Write out the entries below exactly, from the first line to the one with "Identifier: GO:0000775", both ends included.

■ ■ ■ ■ ■

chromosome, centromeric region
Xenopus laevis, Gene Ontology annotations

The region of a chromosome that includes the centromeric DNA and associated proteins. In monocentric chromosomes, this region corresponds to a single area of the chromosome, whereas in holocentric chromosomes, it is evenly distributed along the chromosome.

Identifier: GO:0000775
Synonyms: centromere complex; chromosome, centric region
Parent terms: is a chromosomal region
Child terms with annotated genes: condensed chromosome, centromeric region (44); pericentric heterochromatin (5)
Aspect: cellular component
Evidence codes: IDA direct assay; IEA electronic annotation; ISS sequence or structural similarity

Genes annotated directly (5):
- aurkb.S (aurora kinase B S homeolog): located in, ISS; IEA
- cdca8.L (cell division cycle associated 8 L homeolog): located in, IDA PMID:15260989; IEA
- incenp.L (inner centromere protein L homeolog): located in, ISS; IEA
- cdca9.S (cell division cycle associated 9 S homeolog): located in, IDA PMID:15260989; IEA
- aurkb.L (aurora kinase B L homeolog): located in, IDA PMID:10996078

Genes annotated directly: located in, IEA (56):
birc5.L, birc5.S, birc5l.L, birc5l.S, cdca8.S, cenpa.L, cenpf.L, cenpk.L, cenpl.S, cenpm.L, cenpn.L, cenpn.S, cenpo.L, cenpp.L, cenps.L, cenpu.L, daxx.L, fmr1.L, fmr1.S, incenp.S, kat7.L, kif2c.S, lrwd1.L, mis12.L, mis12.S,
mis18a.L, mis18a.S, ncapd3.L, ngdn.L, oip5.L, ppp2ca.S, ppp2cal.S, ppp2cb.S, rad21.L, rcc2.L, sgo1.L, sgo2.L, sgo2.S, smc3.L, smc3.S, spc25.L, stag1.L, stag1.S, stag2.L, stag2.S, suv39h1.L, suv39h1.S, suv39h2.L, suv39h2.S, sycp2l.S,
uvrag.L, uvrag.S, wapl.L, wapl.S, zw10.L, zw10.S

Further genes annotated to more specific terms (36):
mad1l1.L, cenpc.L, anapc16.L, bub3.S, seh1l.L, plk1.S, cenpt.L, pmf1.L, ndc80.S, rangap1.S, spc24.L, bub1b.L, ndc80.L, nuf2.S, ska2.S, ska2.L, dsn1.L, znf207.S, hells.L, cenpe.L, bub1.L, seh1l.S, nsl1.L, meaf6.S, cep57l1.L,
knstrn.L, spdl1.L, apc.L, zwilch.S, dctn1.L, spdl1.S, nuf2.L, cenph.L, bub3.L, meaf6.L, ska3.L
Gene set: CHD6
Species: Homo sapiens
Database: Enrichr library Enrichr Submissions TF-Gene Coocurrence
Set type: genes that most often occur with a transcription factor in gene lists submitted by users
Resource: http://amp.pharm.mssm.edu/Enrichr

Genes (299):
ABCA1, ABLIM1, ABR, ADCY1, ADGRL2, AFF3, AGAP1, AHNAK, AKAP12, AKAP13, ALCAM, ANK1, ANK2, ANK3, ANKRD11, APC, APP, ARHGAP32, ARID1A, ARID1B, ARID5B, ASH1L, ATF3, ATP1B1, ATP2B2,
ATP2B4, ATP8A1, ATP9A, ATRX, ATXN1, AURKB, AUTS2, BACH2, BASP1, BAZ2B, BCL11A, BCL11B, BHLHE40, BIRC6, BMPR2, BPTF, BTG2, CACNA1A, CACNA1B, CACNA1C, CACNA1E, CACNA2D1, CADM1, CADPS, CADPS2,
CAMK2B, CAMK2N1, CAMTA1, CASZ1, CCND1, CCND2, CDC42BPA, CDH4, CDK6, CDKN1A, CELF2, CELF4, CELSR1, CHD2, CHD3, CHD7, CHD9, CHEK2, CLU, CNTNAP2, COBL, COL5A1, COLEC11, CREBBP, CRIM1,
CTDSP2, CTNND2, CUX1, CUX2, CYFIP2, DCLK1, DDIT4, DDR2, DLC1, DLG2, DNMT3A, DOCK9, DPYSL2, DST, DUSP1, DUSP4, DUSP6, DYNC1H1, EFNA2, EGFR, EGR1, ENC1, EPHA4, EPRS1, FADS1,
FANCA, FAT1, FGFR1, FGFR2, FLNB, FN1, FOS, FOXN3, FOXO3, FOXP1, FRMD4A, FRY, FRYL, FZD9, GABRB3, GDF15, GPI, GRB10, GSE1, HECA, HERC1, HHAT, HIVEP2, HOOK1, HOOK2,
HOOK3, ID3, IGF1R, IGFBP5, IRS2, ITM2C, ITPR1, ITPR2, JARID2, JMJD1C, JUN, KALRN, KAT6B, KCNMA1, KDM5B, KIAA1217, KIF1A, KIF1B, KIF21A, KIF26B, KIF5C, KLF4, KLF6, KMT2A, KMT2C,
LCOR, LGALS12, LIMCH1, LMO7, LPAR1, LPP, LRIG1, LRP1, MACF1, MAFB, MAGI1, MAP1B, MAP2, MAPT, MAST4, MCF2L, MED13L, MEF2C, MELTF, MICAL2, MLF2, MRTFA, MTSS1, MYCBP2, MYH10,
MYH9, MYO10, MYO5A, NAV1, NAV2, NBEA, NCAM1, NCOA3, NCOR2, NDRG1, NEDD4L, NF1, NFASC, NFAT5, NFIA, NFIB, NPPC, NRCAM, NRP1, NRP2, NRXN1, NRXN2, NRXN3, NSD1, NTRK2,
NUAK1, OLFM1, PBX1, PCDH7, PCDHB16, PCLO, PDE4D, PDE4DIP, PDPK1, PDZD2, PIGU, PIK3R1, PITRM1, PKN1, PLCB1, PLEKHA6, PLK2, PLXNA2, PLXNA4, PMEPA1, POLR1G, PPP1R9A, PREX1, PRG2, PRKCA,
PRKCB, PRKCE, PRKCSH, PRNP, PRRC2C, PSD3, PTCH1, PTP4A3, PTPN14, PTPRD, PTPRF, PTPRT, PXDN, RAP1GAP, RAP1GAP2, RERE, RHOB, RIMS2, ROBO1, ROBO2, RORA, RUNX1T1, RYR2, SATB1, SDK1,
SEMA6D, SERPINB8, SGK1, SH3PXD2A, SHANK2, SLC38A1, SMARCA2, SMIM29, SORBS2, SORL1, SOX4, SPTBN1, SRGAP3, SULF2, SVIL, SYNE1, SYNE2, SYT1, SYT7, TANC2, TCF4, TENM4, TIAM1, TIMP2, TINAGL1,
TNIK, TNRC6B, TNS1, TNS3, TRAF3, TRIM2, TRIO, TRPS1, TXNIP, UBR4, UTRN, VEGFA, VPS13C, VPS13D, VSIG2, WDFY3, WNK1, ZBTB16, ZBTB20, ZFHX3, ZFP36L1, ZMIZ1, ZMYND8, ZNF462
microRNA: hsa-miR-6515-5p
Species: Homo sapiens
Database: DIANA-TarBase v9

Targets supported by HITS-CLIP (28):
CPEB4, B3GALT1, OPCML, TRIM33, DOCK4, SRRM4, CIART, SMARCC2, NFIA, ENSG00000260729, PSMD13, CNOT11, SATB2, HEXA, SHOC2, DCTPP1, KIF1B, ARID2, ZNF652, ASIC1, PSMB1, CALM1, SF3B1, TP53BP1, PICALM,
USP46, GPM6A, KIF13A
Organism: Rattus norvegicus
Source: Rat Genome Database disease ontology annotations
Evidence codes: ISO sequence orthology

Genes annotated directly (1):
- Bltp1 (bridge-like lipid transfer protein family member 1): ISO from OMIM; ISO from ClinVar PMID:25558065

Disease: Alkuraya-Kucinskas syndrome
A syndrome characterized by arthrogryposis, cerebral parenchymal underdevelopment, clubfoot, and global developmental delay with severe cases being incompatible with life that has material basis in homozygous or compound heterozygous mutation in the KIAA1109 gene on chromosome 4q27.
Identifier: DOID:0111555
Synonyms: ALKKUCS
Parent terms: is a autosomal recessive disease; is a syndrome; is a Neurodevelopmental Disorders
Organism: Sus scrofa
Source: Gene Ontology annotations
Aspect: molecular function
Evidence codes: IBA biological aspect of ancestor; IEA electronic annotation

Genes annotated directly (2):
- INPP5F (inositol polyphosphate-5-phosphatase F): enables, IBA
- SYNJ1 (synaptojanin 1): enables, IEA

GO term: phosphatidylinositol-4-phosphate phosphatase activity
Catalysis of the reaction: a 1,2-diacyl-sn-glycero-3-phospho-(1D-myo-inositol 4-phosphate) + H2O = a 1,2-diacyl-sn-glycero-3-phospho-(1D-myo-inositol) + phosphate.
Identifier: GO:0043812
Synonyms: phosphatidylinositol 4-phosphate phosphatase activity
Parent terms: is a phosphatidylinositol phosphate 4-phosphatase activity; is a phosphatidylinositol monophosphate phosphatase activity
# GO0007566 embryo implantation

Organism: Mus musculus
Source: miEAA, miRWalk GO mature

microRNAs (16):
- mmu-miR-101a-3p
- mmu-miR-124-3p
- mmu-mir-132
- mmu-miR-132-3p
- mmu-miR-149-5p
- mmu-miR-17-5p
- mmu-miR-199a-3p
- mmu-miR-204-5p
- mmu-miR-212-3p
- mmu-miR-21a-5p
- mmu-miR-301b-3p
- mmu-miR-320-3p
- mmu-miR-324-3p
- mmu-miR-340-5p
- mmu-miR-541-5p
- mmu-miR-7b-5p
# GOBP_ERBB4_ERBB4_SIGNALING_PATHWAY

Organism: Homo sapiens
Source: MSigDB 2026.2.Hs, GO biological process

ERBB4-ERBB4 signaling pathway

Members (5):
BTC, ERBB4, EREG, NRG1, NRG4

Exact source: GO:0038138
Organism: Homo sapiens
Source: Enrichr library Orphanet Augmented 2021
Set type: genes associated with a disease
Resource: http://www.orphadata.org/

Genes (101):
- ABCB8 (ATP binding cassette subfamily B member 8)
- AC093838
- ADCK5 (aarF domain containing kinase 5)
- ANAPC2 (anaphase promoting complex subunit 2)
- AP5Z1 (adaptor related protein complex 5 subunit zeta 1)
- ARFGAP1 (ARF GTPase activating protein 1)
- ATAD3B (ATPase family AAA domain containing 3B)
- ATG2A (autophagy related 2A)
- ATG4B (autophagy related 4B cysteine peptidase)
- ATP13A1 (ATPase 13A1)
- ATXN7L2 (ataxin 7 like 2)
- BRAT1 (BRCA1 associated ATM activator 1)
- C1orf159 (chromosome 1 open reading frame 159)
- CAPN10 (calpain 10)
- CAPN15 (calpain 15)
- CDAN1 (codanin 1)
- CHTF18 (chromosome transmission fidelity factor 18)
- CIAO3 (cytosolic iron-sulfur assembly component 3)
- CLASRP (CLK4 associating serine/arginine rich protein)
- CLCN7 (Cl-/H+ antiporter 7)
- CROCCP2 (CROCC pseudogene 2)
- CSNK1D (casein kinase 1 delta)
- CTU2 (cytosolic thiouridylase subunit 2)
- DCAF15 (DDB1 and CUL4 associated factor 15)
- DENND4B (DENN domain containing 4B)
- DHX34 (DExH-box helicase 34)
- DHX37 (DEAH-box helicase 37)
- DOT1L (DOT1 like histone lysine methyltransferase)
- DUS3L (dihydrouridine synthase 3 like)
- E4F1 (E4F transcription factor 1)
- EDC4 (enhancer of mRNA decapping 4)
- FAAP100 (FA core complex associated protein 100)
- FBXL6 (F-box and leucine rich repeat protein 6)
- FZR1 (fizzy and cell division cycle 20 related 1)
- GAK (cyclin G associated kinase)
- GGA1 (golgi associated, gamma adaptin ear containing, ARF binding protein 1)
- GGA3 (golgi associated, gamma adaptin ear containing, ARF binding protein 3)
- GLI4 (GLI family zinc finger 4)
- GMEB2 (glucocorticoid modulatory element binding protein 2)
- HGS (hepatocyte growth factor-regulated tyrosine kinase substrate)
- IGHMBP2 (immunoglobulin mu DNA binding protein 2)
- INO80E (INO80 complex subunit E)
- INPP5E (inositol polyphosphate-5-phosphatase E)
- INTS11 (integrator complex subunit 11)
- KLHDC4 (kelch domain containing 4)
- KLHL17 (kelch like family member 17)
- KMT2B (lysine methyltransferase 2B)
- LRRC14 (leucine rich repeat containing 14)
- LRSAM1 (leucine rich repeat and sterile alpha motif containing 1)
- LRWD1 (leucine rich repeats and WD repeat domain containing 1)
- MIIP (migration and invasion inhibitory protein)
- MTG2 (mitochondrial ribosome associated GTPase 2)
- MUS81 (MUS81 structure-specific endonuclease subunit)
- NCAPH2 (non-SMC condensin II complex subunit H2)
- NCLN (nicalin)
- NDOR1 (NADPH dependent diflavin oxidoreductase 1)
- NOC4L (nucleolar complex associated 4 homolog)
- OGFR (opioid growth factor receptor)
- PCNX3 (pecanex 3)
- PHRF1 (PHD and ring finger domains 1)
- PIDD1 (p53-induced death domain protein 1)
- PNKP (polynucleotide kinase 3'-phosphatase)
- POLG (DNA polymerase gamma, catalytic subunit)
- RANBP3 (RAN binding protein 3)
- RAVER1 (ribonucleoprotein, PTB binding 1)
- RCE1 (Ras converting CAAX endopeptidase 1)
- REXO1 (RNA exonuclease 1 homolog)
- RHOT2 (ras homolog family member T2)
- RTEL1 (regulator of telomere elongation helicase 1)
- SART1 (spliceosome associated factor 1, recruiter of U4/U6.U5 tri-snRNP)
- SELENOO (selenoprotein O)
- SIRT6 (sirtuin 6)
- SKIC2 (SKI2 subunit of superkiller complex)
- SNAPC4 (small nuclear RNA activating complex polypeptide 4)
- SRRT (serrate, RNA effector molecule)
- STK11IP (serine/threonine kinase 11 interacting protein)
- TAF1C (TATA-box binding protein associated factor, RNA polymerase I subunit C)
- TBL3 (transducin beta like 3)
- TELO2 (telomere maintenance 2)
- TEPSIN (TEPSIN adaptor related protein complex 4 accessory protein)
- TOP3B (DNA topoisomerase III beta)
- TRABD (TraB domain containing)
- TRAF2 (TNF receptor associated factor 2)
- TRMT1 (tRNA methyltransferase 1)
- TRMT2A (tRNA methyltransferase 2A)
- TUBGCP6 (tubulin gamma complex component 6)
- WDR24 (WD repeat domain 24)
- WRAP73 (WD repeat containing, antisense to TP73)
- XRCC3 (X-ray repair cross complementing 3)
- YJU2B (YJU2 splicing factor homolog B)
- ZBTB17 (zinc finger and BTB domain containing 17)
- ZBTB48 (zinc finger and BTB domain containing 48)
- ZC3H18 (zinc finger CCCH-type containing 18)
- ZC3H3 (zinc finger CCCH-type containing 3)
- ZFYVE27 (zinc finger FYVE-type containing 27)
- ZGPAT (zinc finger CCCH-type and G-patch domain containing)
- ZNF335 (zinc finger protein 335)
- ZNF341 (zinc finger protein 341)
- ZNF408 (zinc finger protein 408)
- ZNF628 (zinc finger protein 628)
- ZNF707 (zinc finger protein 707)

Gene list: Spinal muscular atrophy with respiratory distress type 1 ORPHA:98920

■ ■ ■ ■ ■

*Response for this exercise*
chromosome, centromeric region
Xenopus laevis, Gene Ontology annotations

The region of a chromosome that includes the centromeric DNA and associated proteins. In monocentric chromosomes, this region corresponds to a single area of the chromosome, whereas in holocentric chromosomes, it is evenly distributed along the chromosome.

Identifier: GO:0000775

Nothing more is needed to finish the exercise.